In our experience, around ninety percent of the time current account deficits can be financed relatively easily and therefore “never appear to matter”. New Zealand has traditionally financed its current account deficits in the debt markets and often within the opaque bank funding markets (usually via Australian banks who in turn have sourced US dollar funding).
Unfortunately, the US Federal Reserve is tightening and at the same time we are only too aware just how parsimonious US banks have become in recent weeks when it comes to providing dollars to foreigners. Indeed, it seems to us that we will shortly enter a “dollar shortage” in global finance and we wonder if Australia’s banks may already be running into difficulties sourcing dollars in the US.

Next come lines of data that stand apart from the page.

Relations of Homo sapiens MIR4521 in Comparative Toxicogenomics Database, through Pathway Commons

MIR4521 is affected by Licochalcone B [PMID 33647349]; chromium(6+) [PMID 35101437]; doxorubicin [PMID 26842497]; methylisothiazolinone [PMID 31629900]; paraquat [PMID 25314302]; sodium arsenite [PMID 29207610].
A drug

## Properties
  Formula: C30H31NO3. CH4SO3
  Exact mass: 549.2185
  Mol weight: 549.68

## Efficacy
  Antineoplastic, Selective estrogen receptor modulator (SERM)

## Targets
  NR3A (ESR)

## Pathways of the targets
  Estrogen signaling pathway (hsa04915)

## Class
  Antineoplastic
  DG01585  Estrogen receptor antagonist
  DG01620  Tamoxifene-type antineoplastic
  Hormonal agent
  DG01619  Estrogen receptor antagonist/modulator

Name of this drug: Trioxifene mesylate (USAN)
KEGG drug D06245

## Classification
  Drug groups > Antineoplastic > DG01585  Estrogen receptor antagonist > DG01620  Tamoxifene-type antineoplastic
  Drug groups > Hormonal agent > DG01619  Estrogen receptor antagonist/modulator
  Target-based classification of drugs > Nuclear receptors > Estrogen like receptors > Estrogen receptor > NR3A (ESR)

## Cross-references
  CAS: 68307-81-3
  PubChem: 47207903
  LigandBox: D06245
  J-GLOBAL: J599.565E
Complex: CBX3-EHMT2-NR3C1 complex
Species: Homo sapiens
Database: CORUM
Description: G9a methylation (K185) is required for HP1-gamma-G9a-GR complex formation. G9a phosphorylation (T186) by Aurora kinase B in cells prevents HP1-gamma recognition.
Synonyms: HP1-gamma-G9a-GR complex
Functions: nucleus; positive regulation of DNA-templated transcription; cellular response to glucocorticoid stimulus
Drugs: Using luciferase reporter gene experiments and RT-PCR experiments, it was shown that dexamethasone increases the activity of the CBX3-EHMT2-NR3C1 complex (PMID: 28615290).
Cell line: Cos cells
Purification: coimmunoprecipitation; chromatin immunoprecipitation assay
Reference: PMID 28615290

Subunits (3):
- CBX3 (chromobox 3): Chromobox protein homolog 3
- EHMT2 (euchromatic histone lysine methyltransferase 2): Histone-lysine N-methyltransferase EHMT2
- NR3C1 (nuclear receptor subfamily 3 group C member 1): Glucocorticoid receptor
# TAF11
Organism: Homo sapiens
Source: UniProt family, family

Members (14):
TAF11, TAF11L10, TAF11L11, TAF11L12, TAF11L13, TAF11L14, TAF11L2, TAF11L3, TAF11L4, TAF11L5, TAF11L6, TAF11L7, TAF11L8, TAF11L9
A drug

Properties:
* Component: L-Isoleucine, L-Leucine, L-Valine

Efficacy:
* Antihypoalbuminemic

The drug described above: L-Isoleucine, L-leucine and L-valine (JP18)
KEGG drug D04958
Also called: L-Isoleucine, L-leucine and L-valine; Branched chain amino acids; Livact (TN)

Classification:
* Therapeutic category of drugs in Japan > 3  Agents affecting metabolism > 32  Nutrients, tonics > 325  Protein and amino acid preparations > 3253  Amino acids mixtures
* Drugs listed in the Japanese Pharmacopoeia > Chemicals

Comment:
* Branched-chain amino acid (BCAA)
* Therapeutic category: 3253
* Product: D04958<JP>

Cross-references:
* PubChem: 17398232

USA: Foreign-Owned Bank Lending to Non Residents
USD billion over 5 weeks
If Australia’s banks cannot attract enough funding for themselves, then it is highly unlikely that they will continue to route dollars to their NZ subsidiaries, thereby removing one of the primary mechanisms by which New Zealand might fund a current account deficit. Moreover, with foreign buyers excluded from the property market (and probably now net sellers following the border closures), there is now a very high probability that NZ could face very real problems in funding its current account deficit.
Traditionally, these types of problems are reflected in a (very) weak currency, upward pressure on yields and ultimately a domestic recession that could become quite long term as people do begin to adjust their long-term wealth expectations. These problems are by no means unique to NZ – Australia faces the same issues and the UK faces similar if not quite identical pressures; the strong USD will likely inflict real economic pain on these property market reliant economies. On a relative currency adjusted basis, it may be time for NZ’s savers to look away from domestic property and more towards offshore investments.